I would put him in nursery full time and if grandparents want to take him for the odd day and it’s convenient to you then he just does not go to nursery that day.
This is what I did. Full time nursery was not that much more expensive than 3 days with my kids' nursery (£22.50pw more). Grandparents nominally had one day a week each, but both sets took quite a lot of holidays. We would have had to use a lot of annual leave to cover. They were also not necessarily able or keen to have the DC from 0730 to 1730 on 'their' days. It's a big ask. So instead, when they were in the country they picked up the DC at 1130 and spent the afternoon together. It meant the GPs were not under pressure to provide the childcare even if they were feeling tired or u der the weather and we didn't have to worry about covering days when the GPs were not available and could use leave for quality family time. It was much less stressful, albeit around £90 more for the month.

mamabear79 · 01/01/2019 10:30

This sounded like our situation a year ago. It didn't work out for us using parents as childcare, it became too stressful and we sought out a childminder. Yes, it's a massive financial stretch but worked out perfectly. I work 3 days a week so a bit different I appreciate. It becomes too stressful, resentment creeps in and not good for anyone. DD loves the childminder and knows what she is doing for those 3 days. Good luck!

TeenTimesTwo · 01/01/2019 10:33

I'd alternate GPs and ask them to coordinate holidays so they aren't both away at the same time. Sell it to both as then you won't feel you are imposing on them and restricting their holidays. Also say easier to ask them to cover illness if necessary.

bastardkitty · 01/01/2019 10:36

Your PILS are unable to deliver on the offer they have made and their expectations of your parents are already unreasonable. I would go with nursery plus your parents with PILS doing occasional cover. Kind of tough for your H. They're not being pushed out.

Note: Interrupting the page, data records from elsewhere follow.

serotonin(out) + chloride(out) + Na(+)(out) = serotonin(in) + chloride(in) + Na(+)(in)
Rhea reaction RHEA:51196

Left side:
- serotonin [serotonin(1+)] (outside): CHEBI:350546; formula C10H13N2O, charge 1; SMILES [NH3+]CCc1c[nH]c2ccc(O)cc12
- chloride (outside): CHEBI:17996; formula Cl, charge -1; SMILES [Cl-]
- Na(+) [sodium(1+)] (outside): CHEBI:29101; formula Na, charge 1; SMILES [Na+]
Right side:
- serotonin [serotonin(1+)] (inside): CHEBI:350546; formula C10H13N2O, charge 1; SMILES [NH3+]CCc1c[nH]c2ccc(O)cc12
- chloride (inside): CHEBI:17996; formula Cl, charge -1; SMILES [Cl-]
- Na(+) [sodium(1+)] (inside): CHEBI:29101; formula Na, charge 1; SMILES [Na+]
Reaction SMILES (left to right): [NH3+]CCC1=CNC2=CC=C(O)C=C12.[Cl-].[Na+]>>[NH3+]CCC1=CNC2=CC=C(O)C=C12.[Cl-].[Na+]
Status: approved, transport across a membrane, chemically balanced.
Gene Ontology function: GO:0005335 serotonin:sodium:chloride symporter activity
Cross-references: Reactome R-HSA-444008.4

Literature: PMID:27540474, PMID:8987735, PMID:7076668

They're just not doing what they agreed to do.

bastardkitty · 01/01/2019 10:37

Plus if you 'alternate' it's pretty obvious your parents will end up doing the lion's share anyway.

RandomMess · 01/01/2019 10:38

Another suggestion is let your PIL have him the half day and he goes to nursery when they are on holiday?

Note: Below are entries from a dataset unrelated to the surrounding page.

Pathway figure: TLR signaling pathway
Paper: Are Salivary and Plasma Levels of Toll-Like Receptors 2 and 4 Elevated in Subjects With Chronic Periodontitis?: A Systematic Review and Meta-Analysis. Mario Alberto Alarcón-Sánchez, et al. Int J Inflam. 2025;2025(NA). PMC12074830, F5
Text mining of the figure suggests these Homo sapiens genes: TLR4, CP, TLR2, MYD88, TRAF3, TRAF6, IRF5, IRF7

Caption: TLR signaling pathway. Particularly TLR2/4-NF-κB signaling pathway is important for the production of proinflammatory cytokines that up-regulate receptor activator of nuclear factor kappa B ligand (RANKL) leading to osteoclastogenesis. Created with https://www.BioRender.com
MNXR202539: reaction in the MetaNetX namespace

Reaction: NADH (MNXM10) + acetophenone (MNXM1719) + H(+) (MNXM1) + NH4(+) (MNXM729302) = (S)-1-phenylethylamine (MNXM30494) + NAD(+) (MNXM8) + H2O (WATER)
Mass and charge balanced.
Compounds:
- NADH (MNXM10; chebi:57945), C21H27N7O14P2, charge -2, SMILES NC(=O)C1=CN([C@@H]2O[C@H](COP(=O)([O-])OP(=O)([O-])OC[C@H]3O[C@@H](N4C=NC5=C4N=CN=C5N)[C@H](O)[C@@H]3O)[C@@H](O)[C@H]2O)C=CC1
- acetophenone (MNXM1719; chebi:27632), C8H8O, charge 0, SMILES CC(=O)C1=CC=CC=C1
- H(+) (MNXM1; mnx:PROTON), H, charge 1, SMILES [H+]
- NH4(+) (MNXM729302; chebi:28938), H4N, charge 1, SMILES [H][N+]([H])([H])[H]
- (S)-1-phenylethylamine (MNXM30494; chebi:141108), C8H12N, charge 1, SMILES C[C@H]([NH3+])C1=CC=CC=C1
- NAD(+) (MNXM8; chebi:57540), C21H26N7O14P2, charge -1, SMILES NC(=O)C1=CC=C[N+]([C@@H]2O[C@H](COP(=O)([O-])OP(=O)([O-])OC[C@H]3O[C@@H](N4C=NC5=C4N=CN=C5N)[C@H](O)[C@@H]3O)[C@@H](O)[C@H]2O)=C1
- H2O (WATER; mnx:WATER), H2O, charge 0, SMILES [H]O[H]

The same reaction in each source database:
- Rhea 76871: (S)-1-phenylethylamine + NAD(+) + H2O = acetophenone + NH4(+) + NADH + H(+)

bastardkitty · 01/01/2019 10:38

Also, from an employer's point of view it's a real PITA to have staff who want certain days off repeatedly.

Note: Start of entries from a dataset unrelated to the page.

KASH5 (coiled-coil domain containing 155)
Signalling relations curated in SPIKE. Organism: Homo sapiens.

- Interacts with: CCDC87 (Y2H) [PMID 16189514]
Guard_cell, seedling
Zea mays, GreenCells

Tissue: seedling

Published markers (4):
- Zm00001d002603:  -; https://doi.org/10.1016/j.cell.2021.04.014
- Zm00001d019855:  -; https://doi.org/10.1016/j.cell.2021.04.014
- Zm00001d039386:  -; https://doi.org/10.1016/j.cell.2021.04.014
- Zm00001d053446:  -; https://doi.org/10.1016/j.cell.2021.04.014
# Ribosomal protein
Organism: Homo sapiens
Source: UniProt keyword, keyword

Members (180):
- AURKAIP1, CHCHD1, DAP3, FAU, GADD45GIP1, MRPL1, MRPL10, MRPL11, MRPL12, MRPL13, MRPL14, MRPL15, MRPL16, MRPL17, MRPL18, MRPL19, MRPL2, MRPL20, MRPL21, MRPL22, MRPL23, MRPL24, MRPL27, MRPL28, MRPL3, MRPL30, MRPL32, MRPL33, MRPL34, MRPL35, MRPL36, MRPL37, MRPL38, MRPL39, MRPL4, MRPL40, MRPL41, MRPL42, MRPL43, MRPL44, MRPL45, MRPL46, MRPL47, MRPL48, MRPL49, MRPL50, MRPL51, MRPL52, MRPL53, MRPL54
- MRPL55, MRPL57, MRPL58, MRPL9, MRPS10, MRPS11, MRPS12, MRPS14, MRPS15, MRPS16, MRPS17, MRPS18A, MRPS18B, MRPS18C, MRPS2, MRPS21, MRPS22, MRPS23, MRPS24, MRPS25, MRPS26, MRPS27, MRPS28, MRPS30, MRPS31, MRPS33, MRPS34, MRPS35, MRPS5, MRPS6, MRPS7, MRPS9, PTCD3, RACK1, RPL10, RPL10A, RPL10L, RPL11, RPL12, RPL13, RPL13A, RPL13AP3, RPL14, RPL15, RPL17, RPL18, RPL18A, RPL19, RPL21, RPL22
- RPL22L1, RPL23, RPL23A, RPL24, RPL26, RPL26L1, RPL27, RPL27A, RPL28, RPL29, RPL3, RPL30, RPL31, RPL32, RPL34, RPL35, RPL35A, RPL36, RPL36A, RPL36AL, RPL37, RPL37A, RPL37AP8, RPL38, RPL39, RPL39L, RPL39P5, RPL3L, RPL4, RPL41, RPL5, RPL6, RPL7, RPL7A, RPL7L1, RPL8, RPL9P8, RPLP0, RPLP0P6, RPLP1, RPLP2, RPS10, RPS10P5, RPS11, RPS12, RPS13, RPS14, RPS15, RPS15A, RPS16
- RPS17, RPS18, RPS19, RPS2, RPS20, RPS21, RPS23, RPS24, RPS25, RPS26, RPS26P11, RPS27, RPS27A, RPS27L, RPS28, RPS29, RPS3, RPS3A, RPS4X, RPS4Y1, RPS4Y2, RPS5, RPS6, RPS6KL1, RPS7, RPS8, RPS9, RPSA, RPSA2, UBA52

FrangipaniBlue · 01/01/2019 10:52

Why can't you or DH take a day off work to cover the days PIL are on holiday?

Or, ask nursery if they have space for random extra days, it's possible they will have when the time comes as there will be children off on holiday etc.

vdbfamily · 01/01/2019 11:00

What would happen if the week before they went away, they did 2 days, giving your parents a week off and the week they are not around, your parents do both days that week? I think if grandparents are offering to look after their grandchildren, it makes much more sense than paying random strangers to provide the care so I would try and make it work.

Santaisfastasleepatlast · 01/01/2019 11:07

Imo providing the best for your dc won't work any way if you are sat there working out which gps have the most /less hours!! They are adults ffs and need to appreciate you are trusting them with your dc not pandering to who has him the most!

beela · 01/01/2019 11:46

I'm another one saying get your parents to do the regular 1 day per week, with pil covering their hols / illness etc... Plus ad hoc babysitting if you and DH want a night out / afternoon to yourselves.

My dm looks after our dc 0.5 days per week, which is wonderful and generous and I am grateful... But I don't feel that I can ask her for much in addition to that, as it is already a big commitment, and she rarely (never) offers. All the other GPs passed away before dc were born so we don't often go out together!

Ooplesandbanoonoos · 01/01/2019 11:49

Could you ask if nursery could do extra days on those dates specified in advance?

bestsquirrelinthewholehole · 01/01/2019 12:16

I would continue with grandparents one day a week, pil's one day a week, give the list of holiday days to your nursery see what days they can fit your child in on those days and your parents cover the short fall??

bestsquirrelinthewholehole · 01/01/2019 12:17

Sorry @Ooplesandbanoonoos cross post!